С точки зрения тогдашней "общественности" Георгий Адамович диагностирует синдром пустоты; он говорит: слово "Россия", вошедшее в стихи Блока после 1905 года, присутствует в том "гоголевском его звучании, которое препятствует определить, о чем, собственно, речь: географический ли это термин, имя ли народа, сумма культурных традиций и устремлений? Россия — "родина". И Гоголь, и Блок предпочитали называть ее Русью, как более ласкательным и интимным именем".
Все правильно. Г. Адамович вряд ли объяснил бы убедительно, чтО, собственно, и для него было "Россией" в 1905 году, когда события происходили, или в 1938, когда он в Париже их описывал, или в 1967, когда в Нью-Йорке, двигаясь в стихах вослед Блоку, он мучительно шел от "Одиночества и свободы" к "Единству".
Трагедия общая: на месте "России" разверзся вакуум, и предстоит распознать то, что становится "Россией" под новыми масками и именами. Эта непосильная задача встает перед поэтами Серебряного века. Как всякая непосильная задача, она требует запредельного напряжения и делает поэзию великой.

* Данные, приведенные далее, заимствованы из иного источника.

Organism: Homo sapiens
Source: Enrichr library DisGeNET
Set type: genes associated with a disease
Resource: https://www.disgenet.org

Genes (88):
ABCB1, ABO, ACKR1, ADAMTS13, ADRB2, AGRP, ANGPT2, APOBEC3B, ARTN, CASZ1, CCL5, CD14, CD27, CD36, CHI3L1, CLEC11A, CNTNAP1, CR1, CREBBP, CRP, CX3CL1, CYBB, CYP2C8, DHFR, DNAH8,
ENOSF1, F3, FAS, FCGR2A, FCGR2B, FCGR2C, FCGR3A, FCGR3B, FOXP3, G6PD, GNLY, GSR, HAMP, HBB, HBE1, HLA-B, HLA-DRB1, HMOX1, HP, HPX, ICAM1, IFNG, IFNGR1, IGHG3, IL10,
IL18, IL1B, IL1RN, IL2, IL21, IL3, IL4, IL7R, IRF7, ISYNA1, LMLN, MBL2, MECP2, MIF, MMP9, MSMB, MST1, NCF1, NOS1, NOS2, PECAM1, PPIG, PTGS2, RECQL4, SELE,
SMARCB1, SPEN, TAC1, TBC1D9, TGFB2, THBD, TLR1, TLR4, TLR9, TMPRSS13, TNF, TRAP, YWHAE

Set: Malaria, Falciparum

"Русь" действительно первое, на что эта поэзия пытается реально опереться. У Блока так: сначала возникает ленивая "русская таможенная стража". Затем внутри очерченной таким образом границы обнаруживается веселое племя: рабочие возят с барок дрова; дети дрова воруют; матери "с отвислыми грудями под грязным платьем" отвешивают детям затрещины и принимают ворованное. В воздухе ругань. "И светлые глаза привольной РУси" сияют "строго" с "почерневших лиц".
Это диковатое племя, в котором явно скрестились земля, туман и звери, описано с той долей "ласкательности и интимности", с какой Миклухо-Маклай увековечивал папуасов. Но именно такова блоковская "Русь" в первом приближении. Русь пьяная, нищая, плачущая в кабаке. Понятна такая Русь разве что на этнографическую глубину — дальше она непонятна. "За дремотой — тайна". Тайна притягивает смутно чаемой "первоначальной чистотой", которая прячется за этой дремотой, за нищетой и дикостью. "И в лоскутах ее лохмотий души скрываю наготу". Нагота безрадостна, чистота несчастлива. Печален простор, сумрачен свет, зловеща правда, приоткрывающаяся в таинственной дали. "Пред ликом родины суровой я закачаюсь на кресте…"
Всякое прикосновение к Сфинксу, называемому "Россией", — это попытка примериться к самым гибельным ее чертам. К ее "разбойной красе", к ее "острожной тоске", к ее туманной, обманной, узорной, запутанной судьбе. Но без ужаса нет для Блока любви, без русской безнадеги нет для него русской реальности. Это врезано на века и, как все гениальное, просто:
Россия, нищая Россия, Мне избы серые твои, Твои мне песни ветровые Как слезы первые любви.